### Exercise input ###
# main bronchus vascular element

Organism: Mus musculus
Source: Alliance of Genome Resources curated wild-type expression
Aspect: anatomical structure

Genes expressed here (1):
- Acta2 (actin alpha 2, smooth muscle, aorta): (TS22, immunohistochemistry) PMID:9636077

Identifier: EMAPA:16852
Parent terms: is a respiratory system vascular element; part of main bronchus
RNF123 (Homo sapiens): relations recorded in MSigDB transcription factor motif sets

RNF123 has its expression controlled by AHR; GATA1; NRF1; SP1; VDR.
short-chain acyl-CoA dehydrogenase deficiency pathway
Homo sapiens, Rat Genome Database Pathway Ontology annotations

An autosomal recessive metabolic disease due to alteration in the fatty acid beta oxidation pathway.

Identifier: PW:0001667
Synonyms: ACADS deficiency pathway; SCADH deficiency pathway
Parent terms: is a inborn error of lipid metabolism pathway
Evidence codes: EXP inferred from experiment

Genes annotated directly: EXP from SMPDB (14):
- ACAA2 (acetyl-CoA acyltransferase 2)
- ACADL (acyl-CoA dehydrogenase long chain)
- ACADM (acyl-CoA dehydrogenase medium chain)
- ACADS (acyl-CoA dehydrogenase short chain)
- ACADSB (acyl-CoA dehydrogenase short/branched chain)
- ACADVL (acyl-CoA dehydrogenase very long chain)
- ACAT1 (acetyl-CoA acetyltransferase 1)
- ACSL1 (acyl-CoA synthetase long chain family member 1)
- CPT1A (carnitine palmitoyltransferase 1A)
- CPT2 (carnitine palmitoyltransferase 2)
- ECHS1 (enoyl-CoA hydratase, short chain 1)
- GCDH (glutaryl-CoA dehydrogenase)
- HADHA (hydroxyacyl-CoA dehydrogenase trifunctional multienzyme complex subunit alpha)
- HADHB (hydroxyacyl-CoA dehydrogenase trifunctional multienzyme complex subunit beta)
ARL4C
Homo sapiens, miEAA, NPInter mature

microRNAs (7):
hsa-miR-1184, hsa-miR-3065-3p, hsa-miR-4277, hsa-miR-548a-3p, hsa-miR-548f-3p, hsa-miR-582-3p, hsa-miR-654-3p
GO term: methylcrotonoyl-CoA carboxylase activity
Species: Danio rerio
Database: Gene Ontology annotations
Description: Catalysis of the reaction: 3-methylbut-2-enoyl-CoA + ATP + bicarbonate = trans-3-methylglutaconyl-CoA + ADP + 2 H+ + phosphate.
Identifier: GO:0004485
Synonyms: MCCC activity
Parent terms: is a CoA carboxylase activity
Aspect: molecular function
Evidence codes: IBA biological aspect of ancestor; IEA electronic annotation

Genes annotated directly (2):
- mccc1 (methylcrotonyl-CoA carboxylase subunit): contributes to, IBA | enables, IEA
- si:ch211-198n5.11 (si:ch211-198n5.11): contributes to, IBA | enables, IEA
Lacticaseibacillus casei: curated Gene Ontology annotations
Source: UniProt-GOA
Evidence codes: EXP inferred from experiment; IDA direct assay; IGI genetic interaction; IMP mutant phenotype

L-lactate dehydrogenase (NAD+) activity (molecular function, GO:0004459)
- ldh (L-lactate dehydrogenase): enables, EXP PMID:14601; enables, EXP PMID:7766183

L-serine O-acetyltransferase activity (molecular function, GO:0009001)
- cysE (Serine O-acetyltransferase): enables, IDA PMID:26790714

homoserine O-succinyltransferase activity (molecular function, GO:0008899)
- cysE: NOT enables, IDA PMID:26790714

short-chain carboxylesterase activity (molecular function, GO:0034338)
- estI (triacylglycerol lipase): enables, IDA PMID:15184114

tetrahydrofolylpolyglutamate synthase activity (molecular function, GO:0004326)
- fpgS (Folylpolyglutamate synthase): enables, EXP PMID:6138353

L-cysteine biosynthetic process (biological process, GO:0019344)
- cysE: involved in, IGI with UniProtKB:P0A9D4 PMID:26790714

carbohydrate phosphorylation (biological process, GO:0046835)
- lacE (PTS system lactose-specific EIICB component): involved in, IMP PMID:2125053

phosphorylation (biological process, GO:0016310)
- lacE: involved in, IMP PMID:2125053
Organism: Aspergillus nidulans FGSC A4
Source: Gene Ontology annotations
Aspect: cellular component
Evidence codes: IBA biological aspect of ancestor; IEA electronic annotation

Genes annotated directly (4):
- ANIA_00190: part of, IBA; IEA
- ANIA_04067 (uncharacterized protein): part of, IBA; IEA
- ANIA_08255 (uncharacterized protein): part of, IBA
- ANIA_10304 (uncharacterized protein): part of, IBA

GO term: tRNA-intron endonuclease complex
A protein complex that catalyzes the endonucleolytic cleavage of pre-tRNA, producing 5'-hydroxyl and 2',3'-cyclic phosphate termini, and specifically removing the intron.
Identifier: GO:0000214
Synonyms: SEN complex; tRNA splicing endonuclease complex
Parent terms: is a nuclear protein-containing complex; is a endoribonuclease complex
# PMC12227274-CUP-52-523-s001.pdf-2-BCL11B_BCL11B

Organism: Homo sapiens
Source: Harmonizome dataset Rummagene Transcription Factor Associations 2026
Set type: transcription factor
Association: gene-transcription factor associations from automated text-mining of biomedical literature
Measurement: association by text-mining

Genes (29):
- BCOR (BCL6 corepressor)
- BCR (BCR activator of RhoGEF and GTPase)
- BDNF (brain derived neurotrophic factor)
- BEND2 (BEN domain containing 2)
- BICC1 (BicC family RNA binding protein 1)
- BIRC3 (baculoviral IAP repeat containing 3)
- BIRC6 (baculoviral IAP repeat containing 6)
- BRAF (B-Raf proto-oncogene, serine/threonine kinase)
- BRAP (BRCA1 associated protein)
- BRCA1 (BRCA1 DNA repair associated)
- BRCA2 (BRCA2 DNA repair associated)
- BRD1 (bromodomain containing 1)
- BRD3 (bromodomain containing 3)
- BRD4 (bromodomain containing 4)
- BRWD3 (bromodomain and WD repeat domain containing 3)
- BTBD1 (BTB domain containing 1)
- BTBD18 (BTB domain containing 18)
- BTG1 (BTG anti-proliferation factor 1)
- C2CD2L (C2CD2 like)
- CAMTA1 (calmodulin binding transcription activator 1)
- CAPRIN1 (cell cycle associated protein 1)
- CAPZA2 (capping actin protein of muscle Z-line subunit alpha 2)
- CARS1 (cysteinyl-tRNA synthetase 1)
- CASP7 (caspase 7)
- CBFA2T3 (CBFA2/RUNX1 partner transcriptional co-repressor 3)
- CBFB (core-binding factor subunit beta)
- CBL (Cbl proto-oncogene)
- CCAR2 (cell cycle and apoptosis regulator 2)
- CFAP68 (cilia and flagella associated protein 68)

Study: PMC12227274
# CAPAN-2

Organism: Homo sapiens
Source: Harmonizome dataset COSMIC Cell Line Gene CNV Profiles
Set type: cell line
Association: gene-cell line associations by copy number variation of gene across cell lines
Measurement: copy number variation by microarray

Low copy number (1):
RHD
UDP-N-acetylglucosamine metabolic process
Homo sapiens, Harmonizome dataset GO Biological Process Annotations 2025

The chemical reactions and pathways involving UDP-N-acetylglucosamine, a substance composed of N-acetylglucosamine, a common structural unit of oligosaccharides, in glycosidic linkage with uridine diphosphate. (Gene Ontology, GO_0006047)

Link: http://amigo.geneontology.org/amigo/term/GO:0006047
Set type: biological process
Association: gene-biological process associations from curated gene annotations
Measurement: association by literature curation

Genes (11):
UAP1 GNPDA2 GFPT1 GNPDA1 PGM3 SLC35A3 GFPT2 AMDHD2 UAP1L1 NAGK B4GALNT2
###
What you are asked to do: The expected answer is a copy of each line above containing "number".

Solution to the exercise:
Association: gene-cell line associations by copy number variation of gene across cell lines
Measurement: copy number variation by microarray
Low copy number (1):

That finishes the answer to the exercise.